Poaching is the process of simmering ingredients in water that is just below the boiling point. The poaching liquid can be water, stock or broth, or even milk. Poaching is a relatively healthy way of cooking fish, eggs, and vegetables like asparagus, and results in a gentle surface texture and a moist consistency.
Roasted vegetables or meats are those that have been cooked in a closed oven for an extended period of time. Roasting is a popular technique with large cuts of meat, racks of ribs, and game birds, as well as with many vegetables. The outside of the meat or vegetable tends to become dry and crispy, while if prepared correctly, the interior remains moist. Roasted meats can be basted throughout the cooking process, which continually drizzles liquid over the top of the roast, helping the meat retain moisture.
Rotisserie meats are meats roasted in a specially designed oven, which typically features rotating spits on which the meat is placed. The rotation of the spit ensures even cooking, and also helps the meat retain its juices, which can drip off in a regular grill or oven. Rotisserie cooking is often used for cooking whole chickens, barbecued ribs or brisket, and Middle Eastern schwarma and doner kebab.
Sautéed dishes are prepared in a skillet over high heat, often using a small amount of oil, butter, or other fat. Sautéing is a common method of cooking vegetables, and is healthier than pan frying as it uses less fat.
Searing is a technique that imparts flavor and texture to a meat by browning the surface of meat over very high heat. The browning of the surface turns the outer layer crisp and imparts a sweet, caramelized flavor that contrasts with a tender center. Searing is often combined with other cooking methods, including roasting, braising, broiling, and grilling, although meats that can be served rare, such as sushi-grade tuna, are often simply seared and served with the center raw. Searing can also occur as the very last step of the cooking process, ensuring a particularly crispy exterior.
Smoking is a dry-heat cooking process in which meats or vegetables are cooked by the smoke of burning wood.

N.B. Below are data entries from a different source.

Reactions with no subsystem in Leuconostoc gasicomitatum (strain DSM 15947 / CECT 5767 / JCM 12535 / LMG 18811 / TB1-10) (part 2 of 3)
Subsystem of Path2Models BMID000000140265, a genome-scale metabolic model of Leuconostoc gasicomitatum (strain DSM 15947 / CECT 5767 / JCM 12535 / LMG 18811 / TB1-10). It holds 371 reactions and 260 genes.

- isobutyryl-CoA + an [apo BCAA dehydrogenase E2 protein] N6-dihydrolipoyl-L-lysine <-> an [apo BCAA dehydrogenase E2 protein] N6-S-[2-methylpropanoyl]dihydrolipoyl-L-lysine + CoA in the intracellular. MNXR19382_i (EC 2.3.1.168), no gene assigned.
- H(+) + 3-methyl-2-oxobutanoate + an [apo BCAA dehydrogenase E2 protein] N6-lipoyl-L-lysine <-> an [apo BCAA dehydrogenase E2 protein] N6-S-[2-methylpropanoyl]dihydrolipoyl-L-lysine + CO(2) in the intracellular. MNXR61463_i (EC 1.2.4.4), no gene assigned.
- CoA + 3-methyl-2-oxobutanoate + NAD(+) <-> NADH(2-) + CO(2) + isobutyryl-CoA in the intracellular. 3-methyl-2-oxobutanoate:NAD+ oxidoreductase (CoA-mehtylpropanoylating) (EC 1.2.1.25), encoded by MetaCyc_GHH1_1595_MONOMER. KEGG R01210.
- H(+) + isobutyryl-CoA + FAD <-> H(+) + FADH2 + methylacrylyl-CoA in the intracellular. MNXR62024_i (EC 1.3.8.-), no gene assigned.
- H2O + methylacrylyl-CoA <-> 3-hydroxy-2-methylpropanoyl-CoA(4-) in the intracellular. MNXR62029_i (EC 4.2.1.17), no gene assigned.
- H(+) + CoA + 3-hydroxy-2-isobutyrate <-> 3-hydroxy-2-methylpropanoyl-CoA(4-) + H2O in the intracellular. 3-Hydroxy-2-methylpropanoyl-CoA hydrolase (EC 3.1.2.4), no gene assigned. KEGG R03352.
- 3 H(+) + 2 NADH(2-) + L-histidine zwitterion <-> L-histidinol(1+) + H2O + 2 NAD(+) in the intracellular. L-Histidinol:NAD+ oxidoreductase (EC 1.1.1.23), encoded by MetaCyc_GHH1_1366_MONOMER. KEGG R01158.
- H2O + cystathionine <-> homocysteine zwitterion + NH4(+) + pyruvate in the intracellular. Cystathionine L-homocysteine-lyase (deaminating) (EC 4.4.1.8), encoded by LEGAS_RS00770. KEGG R01285.
- H(+) + 2 L-methionine zwitterion <-> S-methyl-L-methionine zwitterion + homocysteine zwitterion in the intracellular. MNXR2930_i (EC 2.1.1.10), encoded by MetaCyc_GHH1_1489_MONOMER.
- H(+) + NH4(+) <-> NH4(+) in the intracellular. MNXR24226_i, no gene assigned.
- NH4(+) + H(+) <-> NH4(+) in the intracellular. RXN0-5219, no gene assigned.
- H2O + [tRNAArg2]-adenosine34 <-> NH4(+) + [tRNAArg2]-inosine34 in the intracellular. MNXR24109_i (EC 3.5.4.-), encoded by MetaCyc_GHH1_1882_MONOMER.
- N-acetylmuramoyl-L-alanyl-D-isoglutaminyl-N-(β-D-asparatyl)-L-lysyl-D-alanine-diphosphoundecaprenyl-N-acetylglucosamine + NH4(+) <-> N-acetylmuramoyl-L-alanyl-D-isoglutaminyl-N-(β-D-asparaginyl)-L-lysyl-D-alanine-diphosphoundecaprenyl-N-acetylglucosamine + H2O in the intracellular. MNXR21402_i, no gene assigned.
- H(+) + a peptidoglycan dimer (tetrapeptide) + Undecaprenyl diphosphate <-> 2 N-acetylmuramoyl-L-alanyl-D-isoglutaminyl-N-(β-D-asparaginyl)-L-lysyl-D-alanine-diphosphoundecaprenyl-N-acetylglucosamine in the intracellular. MNXR62355_i (EC 2.4.1.129), no gene assigned.
- H(+) + N-acetylmuramoyl-L-alanyl-D-glutamyl-L-lysyl-D-alanine-diphosphoundecaprenyl-N-acetylglucosamine + NH4(+) <-> H(+) + N-acetylmuramoyl-L-alanyl-D-isoglutaminyl-L-lysyl-D-alanyl-diphosphoundecaprenyl-N-acetylglucosamine + H2O in the intracellular. MNXR21404_i, no gene assigned.
- H(+) + N-acetylmuramoyl-L-alanyl-D-isoglutaminyl-N-(β-D-asparatyl)-L-lysyl-D-alanine-diphosphoundecaprenyl-N-acetylglucosamine + ADP + phosphate <-> N-acetylmuramoyl-L-alanyl-D-isoglutaminyl-L-lysyl-D-alanyl-diphosphoundecaprenyl-N-acetylglucosamine + ATP + D-aspartate(1-) in the intracellular. MNXR21403_i (EC 6.3.1.12), no gene assigned.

The equipment used for smoking is similar to an oven or grill, although a wood fire is the main source of heat rather than a gas or electric heat source. The distinct flavor imparted on smoked meats can vary with the type of wood used—hickory, mesquite, and maple smoked meats will all have dramatically different flavor. Pork and beef ribs are commonly smoked, as are fish such as salmon and trout. Smoking is also used in the making preserved goods such as smoked Gouda or cheddar, ham and bacon, beef jerky, and lox. Mesquite grilling is a technique that combines the flavor of smoking with a traditional grill.

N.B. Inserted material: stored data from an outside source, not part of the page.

# Cardiolipin Biosynthesis CL(8:0/i-14:0/18:2(9Z,11Z)/24:0) (SMP0497142)

Organism: Mus musculus
Category: Metabolite Pathway / Metabolic

## Summary
Cardiolipin (CL) is an important component of the inner mitochondrial membrane where it constitutes about 20% of the total lipid composition. It is essential for the optimal function of numerous enzymes that are involved in mitochondrial energy metabolism (Wikipedia). Cardiolipin biosynthesis occurs mainly in the mitochondria, but there also exists an alternative synthesis route for CDP-diacylglycerol that takes place in the endoplasmic reticulum. This second route may supplement this pathway. All membrane-localized enzymes are coloured dark green in the image. First, dihydroxyacetone phosphate (or glycerone phosphate) from glycolysis is used by the cytosolic enzyme glycerol-3-phosphate dehydrogenase [NAD(+)] to synthesize sn-glycerol 3-phosphate. Second, the mitochondrial outer membrane enzyme glycerol-3-phosphate acyltransferase esterifies an acyl-group to the sn-1 position of sn-glycerol 3-phosphate to form 1-acyl-sn-glycerol 3-phosphate (lysophosphatidic acid or LPA). Third, the enzyme 1-acyl-sn-glycerol-3-phosphate acyltransferase converts LPA into phosphatidic acid (PA or 1,2-diacyl-sn-glycerol 3-phosphate) by esterifying an acyl-group to the sn-2 position of the glycerol backbone. PA is then transferred to the inner mitochondrial membrane to continue cardiolipin synthesis. Fourth, magnesium-dependent phosphatidate cytidylyltransferase catalyzes the conversion of PA into CDP-diacylglycerol. Fifth, CDP-diacylglycerol--glycerol-3-phosphate 3-phosphatidyltransferase synthesizes phosphatidylglycerophosphate (PGP). Sixth, phosphatidylglycerophosphatase and protein-tyrosine phosphatase dephosphorylates PGP to form phosphatidylglycerol (PG). Last, cardiolipin synthase catalyzes the synthesis of cardiolipin by transferring a phosphatidyl group from a second CDP-diacylglycerol to PG. It requires a divalent metal cation cofactor.

## References
PMID 3027100, PMID 3755721, PMID 3015943, PMID 1721057, PMID 16682971, PMID 16141072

A relatively recent cooking technique, sous vide involves sealing ingredients in plastic and slow cooking them over an extended period of time—often up to 24 hours—by submerging them in a carefully-maintained water bath. The key to the technique is the vacuum-sealed pouches, which keep both juices and nutrients from escaping during the cooking process. The precise low-temperature and extended cooking time result in tender textures, uniform doneness, and unrivaled flavor. Sous-vide dishes can be served straight from the pouch or can be quickly grilled or seared for additional texture. Words that indicate sous-vide include Cryovacked and vacuum-cooked.

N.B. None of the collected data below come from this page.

One subsystem of A1R12 (sirno/misosoup), a genome-scale metabolic model of an organism or community that the file does not name: 22 reactions and 20 genes.
The model file names no subsystems; reactions are grouped by the subsystem or pathway that their identifiers have in BiGG, VMH, KEGG or MetaCyc.

- Acetyl-CoA + L-Homoserine <-> CoA + O Acetyl L homoserine in the cytosol. Homoserine O trans acetylase (EC 2.3.1.31), encoded by SEED_fig_6666666_304712_peg_1263 or SEED_fig_6666666_304712_peg_1364 or SEED_fig_6666666_304712_peg_1552.
- Hydrogen sulfide + O Acetyl L homoserine -> Acetate + H+ + L-Homocysteine in the cytosol. O acetylhomoserine  thiol  lyase (EC 2.5.1.49), encoded by SEED_fig_6666666_304712_peg_1 or SEED_fig_6666666_304712_peg_1552.
- S-Adenosyl-L-homocysteine + H2O <-> Adenosine + L-Homocysteine in the cytosol. Adenosylhomocysteinase (EC 3.3.1.1), no gene assigned.
- S-Adenosyl-L-methionine + L-Homocysteine -> S-Adenosyl-L-homocysteine + H+ + L-Methionine in the cytosol. Homocysteine S-methyltransferase (EC 2.1.1.10), encoded by SEED_fig_6666666_304712_peg_1379 or SEED_fig_6666666_304712_peg_1747.
- S-Adenosyl-L-homocysteine + H2O -> Adenine + S-Ribosyl-L-homocysteine in the cytosol. S-adenosylhomocysteine nucleosidase (EC 3.2.2.9), encoded by SEED_fig_6666666_304712_peg_313.
- S-Ribosyl-L-homocysteine -> 4,5-dihydroxy-2,3-pentanedione + L-Homocysteine in the cytosol. S-ribosylhomocysteine cleavage enzyme (EC 4.4.1.21), encoded by SEED_fig_6666666_304712_peg_2166.
- 4,5-dihydroxy-2,3-pentanedione -> (2R,4S)-2-methyl-2,4-dihydroxydihydrofuran-3-one in the cytosol. 4,5-dihydroxy-2,3-pentanedione cyclization (spontaneous), encoded by spontaneous.
- H2O + (2R,4S)-2-methyl-2,4-dihydroxydihydrofuran-3-one -> (2R,4S)-2-methyl-2,3,3,4-tetrahydroxytetrahydrofuran in the cytosol. (2R,4S)-2-methyl-2,3,3,4-tetrahydroxytetrahydrofuran synthesis (spontaneous), encoded by spontaneous.
- 5-Methyltetrahydrofolate + L-Homocysteine -> H+ + L-Methionine + 5,6,7,8-Tetrahydrofolate in the cytosol. Methionine synthase (EC 2.1.1.13), encoded by SEED_fig_6666666_304712_peg_2151 or SEED_fig_6666666_304712_peg_2352 or (SEED_fig_6666666_304712_peg_1747 and SEED_fig_6666666_304712_peg_2352).
- ATP + H2O + L-Methionine -> S-Adenosyl-L-methionine + Phosphate + Diphosphate in the cytosol. Methionine adenosyltransferase (EC 2.5.1.6), encoded by SEED_fig_6666666_304712_peg_687.
- Hydrogen peroxide + L-Methionine -> H2O + L-Methionine Sulfoxide in the cytosol. Methionine oxidation (spontaneous), encoded by spontaneous.
- L-Methionine Sulfoxide + Reduced thioredoxin -> H2O + L-Methionine + Oxidized thioredoxin in the cytosol. L-methionine-S-oxide reductase (EC 1.8.4.14), encoded by SEED_fig_6666666_304712_peg_1105 or SEED_fig_6666666_304712_peg_1327 or SEED_fig_6666666_304712_peg_1451 or SEED_fig_6666666_304712_peg_2375 or SEED_fig_6666666_304712_peg_479 or (SEED_fig_6666666_304712_peg_1105 and SEED_fig_6666666_304712_peg_1451) or (SEED_fig_6666666_304712_peg_1105 and SEED_fig_6666666_304712_peg_743) or (SEED_fig_6666666_304712_peg_2375 and SEED_fig_6666666_304712_peg_743).
- Hydrogen peroxide + L-Methionine -> H2O + L-methionine-R-sulfoxide in the cytosol. Methionine oxidation 2 (spontaneous), encoded by spontaneous.
- L-methionine-R-sulfoxide + Reduced thioredoxin -> H2O + L-Methionine + Oxidized thioredoxin in the cytosol. L-methionine-R-sulfoxide reductase (EC 1.8.4.14), encoded by SEED_fig_6666666_304712_peg_1105 or SEED_fig_6666666_304712_peg_1327 or SEED_fig_6666666_304712_peg_2375 or SEED_fig_6666666_304712_peg_270 or SEED_fig_6666666_304712_peg_479 or (SEED_fig_6666666_304712_peg_1105 and SEED_fig_6666666_304712_peg_270) or (SEED_fig_6666666_304712_peg_2375 and SEED_fig_6666666_304712_peg_270).
- 5-Methyltetrahydrofolate + L-Homocysteine -> L-Methionine + 5,6,7,8-Tetrahydrofolate in the cytosol. METS (EC 2.1.1.13), encoded by SEED_fig_6666666_304712_peg_2352.
- L-Cysteine + O Acetyl L homoserine -> Acetate + L-Cystathionine + H+ in the cytosol. Metb1 (EC 2.5.1.48), encoded by SEED_fig_6666666_304712_peg_1 or SEED_fig_6666666_304712_peg_2.
- L-Cystathionine + H2O -> 2-Oxobutanoate + L-Cysteine + Ammonium in the cytosol. Cystathionine g lyase (EC 4.4.1.1), encoded by SEED_fig_6666666_304712_peg_1.
- L-Cysteine + O-Succinyl-L-homoserine -> L-Cystathionine + H+ + Succinate in the cytosol. O-succinylhomoserine lyase (L-cysteine) (EC 2.5.1.48), encoded by SEED_fig_6666666_304712_peg_1 or SEED_fig_6666666_304712_peg_1552.
- L-Cystathionine + H2O -> L-Homocysteine + Ammonium + Pyruvate in the cytosol. Cystathionine b-lyase (EC 4.4.1.8), encoded by SEED_fig_6666666_304712_peg_1552 or SEED_fig_6666666_304712_peg_1884.
- L-Homoserine + Succinyl-CoA -> CoA + O-Succinyl-L-homoserine in the cytosol. Homoserine O-succinyltransferase (EC 2.3.1.46), no gene assigned.
- Hydrogen sulfide + O-Succinyl-L-homoserine -> H+ + L-Homocysteine + Succinate in the cytosol. O-succinylhomoserine lyase (H2S) (EC 2.5.1.48), encoded by SEED_fig_6666666_304712_peg_1 or SEED_fig_6666666_304712_peg_1552.
- H2O + O-Succinyl-L-homoserine -> 2-Oxobutanoate + H+ + Ammonium + Succinate in the cytosol. O succinylhomoserine lyase  elimination   reversible (EC 4.2.99.9), encoded by SEED_fig_6666666_304712_peg_1.

Genes: SEED_fig_6666666_304712_peg_313, SEED_fig_6666666_304712_peg_1, SEED_fig_6666666_304712_peg_1552, SEED_fig_6666666_304712_peg_1884, SEED_fig_6666666_304712_peg_1379, SEED_fig_6666666_304712_peg_1747, SEED_fig_6666666_304712_peg_1263, SEED_fig_6666666_304712_peg_1364, SEED_fig_6666666_304712_peg_687, SEED_fig_6666666_304712_peg_2, SEED_fig_6666666_304712_peg_2151, SEED_fig_6666666_304712_peg_2352, SEED_fig_6666666_304712_peg_1105, SEED_fig_6666666_304712_peg_1327, SEED_fig_6666666_304712_peg_1451, SEED_fig_6666666_304712_peg_2375, SEED_fig_6666666_304712_peg_479, SEED_fig_6666666_304712_peg_743, SEED_fig_6666666_304712_peg_270, SEED_fig_6666666_304712_peg_2166

Subsystem: Methionine Metabolism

Steamed fish, potatoes, or other vegetables are cooked over a small amount of water or other liquid in a sealed container, so that the heat from the liquid’s steam cooks the ingredients. Steaming is a relatively healthy method of cooking vegetables, in that little or no fats or oils are used. Shellfish such as mussels and clams are often steamed in a butter and white wine broth, as the steam forces open the shells and cooks the meat within.